* [Entries taken from a collection]:
_ _ _ _

A KEGG organism pathway
Organism: Streptomyces sp. PBH53 (Prokaryotes > Bacteria > Actinomycetota > Streptomyces)

Reactions
  Digalactosylceramide => Galactosylceramide. Digalactosylceramide + H2O <=> Galactosylceramide + D-Galactose (R04019, EC 3.2.1.22). Catalysed by alpha-galactosidase: QR97_14730, QR97_19620, QR97_23530, QR97_32570.
  Glucosylceramide => N-Acylsphingosine. Glucosylceramide + H2O <=> D-Glucose + N-Acylsphingosine (R01498, EC 3.2.1.45). Catalysed by glucosylceramidase: QR97_09225.
  Lactosylceramide => Glucosylceramide. Lactosylceramide + H2O <=> Glucosylceramide + D-Galactose (R03355, EC 3.2.1.23). Catalysed by beta-galactosidase: QR97_23130, QR97_35605.
  Gangliotriaosylceramide-II3 sulfate => Lactosylceramide sulfate. Gangliotriaosylceramide-II3 sulfate + H2O <=> Lactosylceramide sulfate + N-Acetyl-D-galactosamine (R12963, EC 3.2.1.52). Catalysed by hexosaminidase: QR97_06965, QR97_14350, QR97_17455.
  GM4 => Galactosylceramide. Galactosylceramide + N-Acetylneuraminate <=> GM4 + H2O (R04018, EC 3.2.1.18). Catalysed by sialidase-1: QR97_03235, QR97_07950, QR97_13920.
  Globoside => alpha-D-Galactosyl-(1->4)-beta-D-galactosyl-(1->4)-beta-D-glucosyl-(1<->1)-ceramide. alpha-D-Galactosyl-(1->4)-beta-D-galactosyl-(1->4)-beta-D-glucosyl-(1<->1)-ceramide + N-Acetyl-D-galactosamine <=> Globoside + H2O (R04184, EC 3.2.1.52). Catalysed by hexosaminidase: QR97_06965, QR97_14350, QR97_17455.
  alpha-D-Galactosyl-(1->4)-beta-D-galactosyl-(1->4)-beta-D-glucosyl-(1<->1)-ceramide => Lactosylceramide. alpha-D-Galactosyl-(1->4)-beta-D-galactosyl-(1->4)-beta-D-glucosyl-(1<->1)-ceramide + H2O <=> D-Galactose + Lactosylceramide (R03618, EC 3.2.1.22). Catalysed by alpha-galactosidase: QR97_14730, QR97_19620, QR97_23530, QR97_32570.
  N-Acetyl-D-galactosaminyl-(N-acetylneuraminyl)-D-galactosyl-D-glucosylceramide => GM3. N-Acetyl-D-galactosaminyl-(N-acetylneuraminyl)-D-galactosyl-D-glucosylceramide + H2O <=> GM3 + N-Acetyl-D-galactosamine (R04586, EC 3.2.1.52). Catalysed by hexosaminidase: QR97_06965, QR97_14350, QR97_17455.
  GM3 => Lactosylceramide. Lactosylceramide + N-Acetylneuraminate <=> GM3 + H2O (R03491, EC 3.2.1.18). Catalysed by sialidase-1: QR97_03235, QR97_07950, QR97_13920.
  GA2 => Lactosylceramide. GA2 + H2O <=> Lactosylceramide + N-Acetyl-D-galactosamine (R03492, EC 3.2.1.52). Catalysed by hexosaminidase: QR97_06965, QR97_14350, QR97_17455.
  D-Glucosylsphingosine => Sphingosine. D-Glucosylsphingosine + H2O <=> D-Glucose + Sphingosine (R13178, EC 3.2.1.45). Catalysed by glucosylceramidase: QR97_09225.

The pathway described above: Sphingolipid metabolism - Streptomyces sp. PBH53
KEGG pathway stpb00600
Class: Metabolism > Lipid metabolism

_ _ _ _

Scan the data above for the word "Glucose", then copy every line that holds it.

  Glucosylceramide => N-Acylsphingosine. Glucosylceramide + H2O <=> D-Glucose + N-Acylsphingosine (R01498, EC 3.2.1.45). Catalysed by glucosylceramidase: QR97_09225.
  D-Glucosylsphingosine => Sphingosine. D-Glucosylsphingosine + H2O <=> D-Glucose + Sphingosine (R13178, EC 3.2.1.45). Catalysed by glucosylceramidase: QR97_09225.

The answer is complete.